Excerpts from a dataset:
-.-.-
2702.464 (emmamglass/bacterialvaginosis_interactions): Porphyrin and chlorophyll metabolism
Organism: Gardnerella vaginalis
10 reactions and 10 genes.
The model file names no subsystems; reactions are grouped by the subsystem or pathway that their identifiers have in BiGG, VMH, KEGG or MetaCyc.

1. (S)-4-Amino-5-oxopentanoate 4,5-aminomutase, EC 5.4.3.8
   L-Glutamate1-semialdehyde ⇌ 5-Aminolevulinate  (cytosol)
   Genes: ckp:ckrop_1905

2. alpha-ribazole 5-phosphate phosphatase, EC 3.1.3.73
   alpha-Ribazole 5'-phosphate + H2O → alpha-Ribazole + Phosphate  (cytosol)
   Genes: cjk:jk0669

3. Magnesium-protoporphyrin IX chelatase, EC 6.6.1.1
   Mg + Protoporphyrin + H2O + ATP ⇌ Mg-protoporphyrin IX + ADP + Phosphate + 3 H+  (cytosol)
   Genes: ssan:NX02_18490 or mka:MK0192

4. S-Adenosyl-L-Methionine:Cobalt-Precorrin-5B (C1)-Methyltransferase, EC 2.1.1.195
   Cobalt-precorrin 5B + S-Adenosyl-L-methionine ⇌ S-Adenosyl-homocysteine + Cobalt-precorrin 6 + H+  (cytosol)
   Genes: fpra:CG447_11805 or pth:PTH_0951

5. Uroporphyrinogen Methyltransferase, EC 2.1.1.107
   UroporphyrinogenIII + 2 S-Adenosyl-L-methionine ⇌ 2 S-Adenosyl-homocysteine + H+ + Precorrin 2  (cytosol)
   Genes: tmb:Thimo_2640

6. S-Adenosyl-L-methionine:uroporphyrin-III C-methyltransferase, EC 1.3.1.76
   Precorrin 2 + NAD ⇌ Sirohydrochlorin + NADH + 2 H+  (cytosol)
   Genes: tmb:Thimo_2640

7. Sirohydrochlorin Ferrochelatase, EC 4.99.1.4
   Fe2+ + Sirohydrochlorin ⇌ Siroheme + 2 H+  (cytosol)
   Genes: tmb:Thimo_2640

8. Anaerobic Cobalt Chelatase, EC 4.99.1.3
   Co2+ + Sirohydrochlorin ⇌ Cobalt-precorrin 2 + 2 H+  (cytosol)
   Genes: kal:KALB_1452

9. adenosylcobyric acid synthase (glutamine-hydrolysing), EC 6.3.5.10
   Adenosyl cobyrinate diamide + 4 H2O + 4 ATP + 4 L-Glutamine ⇌ Adenosylcobyric acid + 4 ADP + 4 Phosphate + 4 L-Glutamate + 4 H+  (cytosol)
   Genes: lgn:ABM34_00760

10. Coproporphyrinogen-Iii:S-Adenosyl-L-Methionine Oxidoreductase(Decarboxylating), EC 1.3.98.3, 1.3.99.22
   CoproporphyrinogenIII + 2 S-Adenosyl-L-methionine ⇌ ProtoporphyrinogenIX + 2 5'-Deoxyadenosine + 2 CO2 + 2 L-Methionine  (cytosol)
   Genes: sth:STH483

Genes: ckp:ckrop_1905, cjk:jk0669, ssan:NX02_18490, mka:MK0192, fpra:CG447_11805, pth:PTH_0951, lgn:ABM34_00760, tmb:Thimo_2640, sth:STH483, kal:KALB_1452
Exchange and demand reactions in an organism or community that the file does not name
Subsystem of Model Exported from COBRA Toolbox (anvasquezre/cobrapy_pipeline), a genome-scale metabolic model of an organism or community that the file does not name. It holds 22 reactions.

Boundary reactions, extracellular space, both ways: D glucose external; D-Lactate; H+; Acetate; Acetaldehyde; Ethanol; Phosphate; H2O; CO2; Ammonium; O2; Electrode Oxidixed; Electrode Reduced; buty; Glycerol; Butanol; Formate.

Boundary reactions, extracellular space, leaves the system: Biomass: total.

Boundary reactions, cytoplasm, closed by default: H+; Phosphate; H2O; Acetyl-CoA.
- [GL0301] TG(18:2(9Z,12Z)/16:3(7Z,10Z,13Z)/16:3(7Z,10Z,13Z)) [plastoglobuli] -> FA 18:2(9Z,12Z) chain [chloroplast] + 2 FA 16:3(7Z,10Z,13Z) chain [chloroplast] + TG backbone [chloroplast]. SLIME reaction, no gene assigned.
- [GL0301] TG(18:3(9Z,12Z,15Z)/16:3(7Z,10Z,13Z)/16:3(7Z,10Z,13Z)) [plastoglobuli] -> 2 FA 16:3(7Z,10Z,13Z) chain [chloroplast] + FA 18:3(9Z,12Z,15Z) chain [chloroplast] + TG backbone [chloroplast]. SLIME reaction, no gene assigned.
- [GL0301] TG(18:1(9Z)/16:0/18:0) [plastoglobuli] -> FA 16:0 chain [chloroplast] + FA 18:0 chain [chloroplast] + FA 18:1(9Z) chain [chloroplast] + TG backbone [chloroplast]. SLIME reaction, no gene assigned.
- [GL0301] TG(18:1(9Z)/16:1(7Z)/18:0) [plastoglobuli] -> FA 18:0 chain [chloroplast] + FA 18:1(9Z) chain [chloroplast] + FA 16:1(7Z) chain [chloroplast] + TG backbone [chloroplast]. SLIME reaction, no gene assigned.
- [GL0301] TG(18:1(9Z)/16:0/18:1(9Z)) [plastoglobuli] -> FA 16:0 chain [chloroplast] + 2 FA 18:1(9Z) chain [chloroplast] + TG backbone [chloroplast]. SLIME reaction, no gene assigned.
- [GL0301] TG(16:0_18:1(9Z)_18:2(9Z,12Z)) [plastoglobuli] -> FA 16:0 chain [chloroplast] + FA 18:1(9Z) chain [chloroplast] + FA 18:2(9Z,12Z) chain [chloroplast] + TG backbone [chloroplast]. SLIME reaction, no gene assigned.
- [GL0301] TG(16:0/18:3(9Z,12Z,15Z)/18:0) [plastoglobuli] -> FA 16:0 chain [chloroplast] + FA 18:0 chain [chloroplast] + FA 18:3(9Z,12Z,15Z) chain [chloroplast] + TG backbone [chloroplast]. SLIME reaction, no gene assigned.
- [GL0301] TG(18:1(9Z)/16:2(7Z,10Z)/18:0) [plastoglobuli] -> FA 18:0 chain [chloroplast] + FA 18:1(9Z) chain [chloroplast] + FA 16:2(7Z,10Z) chain [chloroplast] + TG backbone [chloroplast]. SLIME reaction, no gene assigned.
- [GL0301] TG(18:2(9Z,12Z)/16:1(7Z)/18:0) [plastoglobuli] -> FA 18:0 chain [chloroplast] + FA 18:2(9Z,12Z) chain [chloroplast] + FA 16:1(7Z) chain [chloroplast] + TG backbone [chloroplast]. SLIME reaction, no gene assigned.
- [GL0301] TG(18:1(9Z)/16:1(7Z)/18:1(9Z)) [plastoglobuli] -> 2 FA 18:1(9Z) chain [chloroplast] + FA 16:1(7Z) chain [chloroplast] + TG backbone [chloroplast]. SLIME reaction, no gene assigned.
- [GL0301] TG(18:2(9Z,12Z)/18:2(9Z,12Z)/16:0) [plastoglobuli] -> FA 16:0 chain [chloroplast] + 2 FA 18:2(9Z,12Z) chain [chloroplast] + TG backbone [chloroplast]. SLIME reaction, no gene assigned.
- [GL0301] TG(16:1(7Z)_18:1(9Z)_18:2(9Z,12Z)) [plastoglobuli] -> FA 18:1(9Z) chain [chloroplast] + FA 18:2(9Z,12Z) chain [chloroplast] + FA 16:1(7Z) chain [chloroplast] + TG backbone [chloroplast]. SLIME reaction, no gene assigned.
- [GL0301] TG(18:2(9Z,12Z)/16:2(7Z,10Z)/18:0) [plastoglobuli] -> FA 18:0 chain [chloroplast] + FA 18:2(9Z,12Z) chain [chloroplast] + FA 16:2(7Z,10Z) chain [chloroplast] + TG backbone [chloroplast]. SLIME reaction, no gene assigned.
- [GL0301] TG(16:0_18:1(9Z)_18:3(9Z,12Z,15Z)) [plastoglobuli] -> FA 16:0 chain [chloroplast] + FA 18:1(9Z) chain [chloroplast] + FA 18:3(9Z,12Z,15Z) chain [chloroplast] + TG backbone [chloroplast]. SLIME reaction, no gene assigned.
- [GL0301] TG(18:1(9Z)/16:2(7Z,10Z)/18:1(9Z)) [plastoglobuli] -> 2 FA 18:1(9Z) chain [chloroplast] + FA 16:2(7Z,10Z) chain [chloroplast] + TG backbone [chloroplast]. SLIME reaction, no gene assigned.
- [GL0301] TG(16:0_18:2(9Z,12Z)_18:3(9Z,12Z,15Z)) [plastoglobuli] -> FA 16:0 chain [chloroplast] + FA 18:2(9Z,12Z) chain [chloroplast] + FA 18:3(9Z,12Z,15Z) chain [chloroplast] + TG backbone [chloroplast]. SLIME reaction, no gene assigned.
- [GL0301] TG(16:1(7Z)_18:2(9Z,12Z)_18:2(9Z,12Z)) [plastoglobuli] -> 2 FA 18:2(9Z,12Z) chain [chloroplast] + FA 16:1(7Z) chain [chloroplast] + TG backbone [chloroplast]. SLIME reaction, no gene assigned.
- [GL0301] TG(16:2(7Z,10Z)_18:1(9Z)_18:2(9Z,12Z)) [plastoglobuli] -> FA 18:1(9Z) chain [chloroplast] + FA 18:2(9Z,12Z) chain [chloroplast] + FA 16:2(7Z,10Z) chain [chloroplast] + TG backbone [chloroplast]. SLIME reaction, no gene assigned.
- [GL0301] TG(18:2(9Z,12Z)/16:3(7Z,10Z,13Z)/18:0) [plastoglobuli] -> FA 18:0 chain [chloroplast] + FA 18:2(9Z,12Z) chain [chloroplast] + FA 16:3(7Z,10Z,13Z) chain [chloroplast] + TG backbone [chloroplast]. SLIME reaction, no gene assigned.
- [GL0301] TG(18:3(9Z,12Z,15Z)/16:2(7Z,10Z)/18:0) [plastoglobuli] -> FA 18:0 chain [chloroplast] + FA 16:2(7Z,10Z) chain [chloroplast] + FA 18:3(9Z,12Z,15Z) chain [chloroplast] + TG backbone [chloroplast]. SLIME reaction, no gene assigned.
rxn31250_c: 2-oxoisovalerate dehydrogenase, putative / 3-methyl-2-oxobutanoate dehydrogenase, putative / branched-chain alpha-keto acid dehydrogenase E1 alpha subunit, putative | 2-Oxo-3-methylvalerate + H+ + Lipoamide <-> S-(2-Methylbutanoyl)-dihydrolipoamide + CO2 | cytosol | 1.2.4.4 | sta:STHERM_c19760 or lmf:LMOf2365_1389 or lmf:LMOf2365_1390 | -
rxn35537_c: Dihydrolipoyllysine-Residue (2-Methylpropanoyl)Transferase, 2-Methylbutanoyl-Coa Forming | CoA + S-(2-Methylbutanoyl)-dihydrolipoamide <-> 2-Methylbutyryl-CoA + Dihydrolipoamide | cytosol | 2.3.1.168 | lmf:LMOf2365_1391 | -
rxn34879_c: diacylglycerol kinase (n-C16:0) | 1,2-Diacyl-sn-glycerol dihexadecanoyl + ATP <-> 1,2-dihexadecanoyl-sn-glycerol 3-phosphate + ADP | cytosol | 2.7.1.107 | - | -
rxn08309_c: CDP-diacylglycerol synthetase (n-C16:0) | CTP + 1,2-dihexadecanoyl-sn-glycerol 3-phosphate <-> CDP-1,2-dihexadecanoylglycerol + PPi + H+ | cytosol | 2.7.7.41 | - | -
rxn09111_c: Phosphatidylglycerol synthase (n-C16:0) | Glycerol-3-phosphate + CDP-1,2-dihexadecanoylglycerol <-> CMP + Phosphatidylglycerophosphate dihexadecanoyl | cytosol | 2.7.8.5 | - | -
lipid_rxn: Lipid composition | 0.005 Phosphatidylglycerophosphate dihexadecanoyl + 0.005 Phosphatidylglycerol dioctadecanoyl + 0.005 Diglucosyl-1,2 dipalmitoylglycerol + 0.005 Diglucosyl-1,2 dimyristoylglycerol + 0.005 Monoglucosyl-1,2 dimyristoylglycerol + 0.005 Phosphatidylglycerophosphate ditetradecanoyl + 0.005 Monoglucosyl-1,2 dipalmitoylglycerol -> Lipid | cytosol | - | - | -
rxn09126_c: Phospholipase A1 (phosphatidate, n-C16:0) (periplasm) | H2O + 1,2-dihexadecanoyl-sn-glycerol 3-phosphate <-> 2-hexadecanoyl-sn-glycerol 3-phosphate + H+ + Palmitate | cytosol | 3.1.1.32 | - | -
rxn08820_c: Lysophospholipase L2 (2-acylglycerophosphotidate, n-C16:0) | H2O + 2-hexadecanoyl-sn-glycerol 3-phosphate <-> 2 H+ + Glycerol-3-phosphate + Palmitate | cytosol | 3.1.1.5 | - | -
rxn08822_c: Lysophospholipase L2 (2-acylglycerophosphotidate, n-C18:0) | 2-octadecanoyl-sn-glycerol 3-phosphate + H2O <-> ocdca + 2 H+ + Glycerol-3-phosphate | cytosol | 3.1.1.5 | - | -
rxn09109_c: Phosphatidylglycerol synthase (n-C14:0) | CDP-1,2-ditetradecanoylglycerol + Glycerol-3-phosphate <-> Phosphatidylglycerophosphate ditetradecanoyl + CMP | cytosol | 2.7.8.5 | - | -
rxn08547_c: glycerol-3-phosphate acyltransferase (C14:0) | Glycerol-3-phosphate + Myristoyl-ACP <-> ACP + 1-tetradecanoyl-sn-glycerol 3-phosphate | cytosol | 2.3.1.15 | - | -
rxn08084_c: 1-tetradecanoyl-sn-glycerol 3-phosphate O-acyltransferase (n-C14:0) | 1-tetradecanoyl-sn-glycerol 3-phosphate + H+ + Myristoyl-ACP <-> 1,2-ditetradecanoyl-sn-glycerol 3-phosphate + ACP | cytosol | 2.3.1.51 | - | -
rxn08200_c: CDP-Diacylglycerol pyrophostatase (n-C14:0) | CDP-1,2-ditetradecanoylglycerol + H2O <-> CMP + H+ + 1,2-ditetradecanoyl-sn-glycerol 3-phosphate | cytosol | 3.6.1.26 | - | -
rxn08295_c: diacylglycerol kinase (n-C14:0) | ATP + 1,2-Diacyl-sn-glycerol ditetradecanoyl <-> ADP + 1,2-ditetradecanoyl-sn-glycerol 3-phosphate | cytosol | 2.7.1.107 | - | -
rxn09128_c: Phospholipase A1 (phosphatidate, n-C18:0) (periplasm) | H2O + 1,2-dioctadecanoyl-sn-glycerol 3-phosphate <-> H+ + ocdca + 2-octadecanoyl-sn-glycerol 3-phosphate | cytosol | 3.1.1.32 | - | -
peptidoglycan_rxn: Peptidoglycan synthesis | Undecaprenyl-diphospho-N-acetylmuramoyl-(N-acetylglucosamine)-L-alanyl-gamma-D-glutamyl-L-lysyl-D-alanyl-D-alanine + Undecaprenyl-diphospho-N-acetylmuramoyl--N-acetylglucosamine-L-ala-D-glu-meso-2-6-diaminopimeloyl-D-ala-D-ala + 4 ATP + H2O -> generic peptidoglycan (mass) + Bactoprenyl diphosphate + 0.5 D-Alanine + 4 ADP + 4 Phosphate | cytosol | - | - | -
GmPos_cellwall: Gram positive cell wall biosynthesis | 0.05 Teichoic acid + 1.5 generic peptidoglycan (mass) -> Cell Wall polymer | cytosol | - | - | -
rxn10280_c: palmitoyl-UDP-glucosyltransferase (monoglucosyl) | UDP-glucose + 1,2-Diacyl-sn-glycerol dihexadecanoyl <-> Monoglucosyl-1,2 dipalmitoylglycerol + UDP | cytosol | - | - | -
rxn10271_c: palmitoyl-UDP-glucosyltransferase (diglucosyl) | UDP-glucose + Monoglucosyl-1,2 dipalmitoylglycerol <-> UDP + Diglucosyl-1,2 dipalmitoylglycerol | cytosol | - | - | -
teichoicacid_rxn: Teichoic acid biosynthesis | N-Acetyl-beta-D-mannosaminyl-1,4-N-acetyl-D- glucosaminyldiphosphoundecaprenol + CDPglycerol -> Teichoic acid + CMP | cytosol | - | - | -
rxn18920_c: 4-Aminobenzoate Hydroxylase | O2 + 2 H+ + ABEE + NADH-P-OR-NOP <-> p-Aminophenol + H2O + CO2 + NAD(P)+ | cytosol | 1.14.13.27 | - | -
dna_rxn: DNA replication | dATP + 0.5 dCTP + TTP + 0.5 dGTP + 4 ATP + H2O -> DNA replication + 4 ADP + 4 Phosphate + PPi | cytosol | - | - | -
rxn18910_c: Sodium Pump | H2O [extracellular] + ATP [cytosol] + 2 K+ [extracellular] + 3 Na+ [extracellular] <-> ADP [cytosol] + Phosphate [cytosol] + H+ [cytosol] + 2 K+ [cytosol] + 3 Na+ [cytosol] | several | 3.6.3.9, 7.2.2.l | - | -
rxn10281_c: myristoyl-UDP-glucosyltransferase (monoglucosyl) | 1,2-Diacyl-sn-glycerol ditetradecanoyl + UDP-glucose <-> UDP + Monoglucosyl-1,2 dimyristoylglycerol | cytosol | - | - | -
rxn10272_c: myristoyl-UDP-glucosyltransferase (diglucosyl) | UDP-glucose + Monoglucosyl-1,2 dimyristoylglycerol <-> UDP + Diglucosyl-1,2 dimyristoylglycerol | cytosol | - | - | -
rxn41598_c | 40 H2O + 40 ATP + N2 + 12 Reduced-ferredoxins <-> 40 ADP + 40 Phosphate + 2 NH3 + 26 H+ + 3 H2 + 12 Oxidized-ferredoxins | cytosol | 1.18.6.2 | - | -
rxn31452_c: Zeta Carotene Hydrogen Donor Oxygen Oxidoreductase | Neurosporene + H2 -> zeta-Carotene | cytosol | - | lmp:MUO_05275 | -
rxn12776_c: Phenylacetyl-CoA oxygenase/reductase | O2 + Phenylacetyl-CoA + H2 <-> 1,2-Dihydroxy-1,2-dihydrophenylacetyl-CoA | cytosol | - | - | -
rxn12772_c: 1,2-Dihydroxy-1,2-dihydrophenylacetyl-CoA Hydratase/Isomerase/Ketothiolase complex | 1,2-Dihydroxy-1,2-dihydrophenylacetyl-CoA + 2 H2O + CoA <-> Acetyl-CoA + H+ + (3S)-3-Hydroxyadipyl-CoA + H2 | cytosol | - | - | -
rxn15875_c: acetyl-CoA:phosphinothricin N-acetyltransferase | L-2-Amino-4-(hydroxymethylphosphinyl)butanoate + Acetyl-CoA <-> N-Acetylphinothricin + CoA + H+ | cytosol | 2.3.1.183 | saly:E8E00_06170 | -
rxn34705_c: Acetyl-Coa Carboxylase (Biotin-Dependent) | Carboxybiotin-carboxyl-carrier protein + Acetyl-CoA <-> Holo-[carboxylase] + Malonyl-CoA | cytosol | 6.4.1.2 | lmf:LMOf2365_1594 or lmf:LMOf2365_1595 | -
rxn05291_c: B-Ketoacyl Synthetase (Palmitate, N-C16:0) | 14 NADPH + Acetyl-CoA + 20 H+ + 7 Malonyl-CoA -> 6 H2O + 14 NADP + 8 CoA + 7 CO2 + Palmitate | cytosol | - | - | -
rxn10029_c: B-Ketoacyl Synthetase (Octadecanoate) | 16 NADPH + Acetyl-CoA + 23 H+ + 8 Malonyl-CoA -> 7 H2O + 16 NADP + 9 CoA + 8 CO2 + ocdca | cytosol | - | - | -
rxn34708_c: biotin carboxylase | ATP + H2CO3 + Holo-[carboxylase] <-> ADP + Phosphate + H+ + Carboxybiotin-carboxyl-carrier protein | cytosol | 6.3.4.14 | lmf:LMOf2365_1374 | -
-.-.-
Work instruction:
Find the word "Reduced" in the records and pull out each line that has it.

Exercise result:
Boundary reactions, extracellular space, both ways: D glucose external; D-Lactate; H+; Acetate; Acetaldehyde; Ethanol; Phosphate; H2O; CO2; Ammonium; O2; Electrode Oxidixed; Electrode Reduced; buty; Glycerol; Butanol; Formate.
rxn41598_c | 40 H2O + 40 ATP + N2 + 12 Reduced-ferredoxins <-> 40 ADP + 40 Phosphate + 2 NH3 + 26 H+ + 3 H2 + 12 Oxidized-ferredoxins | cytosol | 1.18.6.2 | - | -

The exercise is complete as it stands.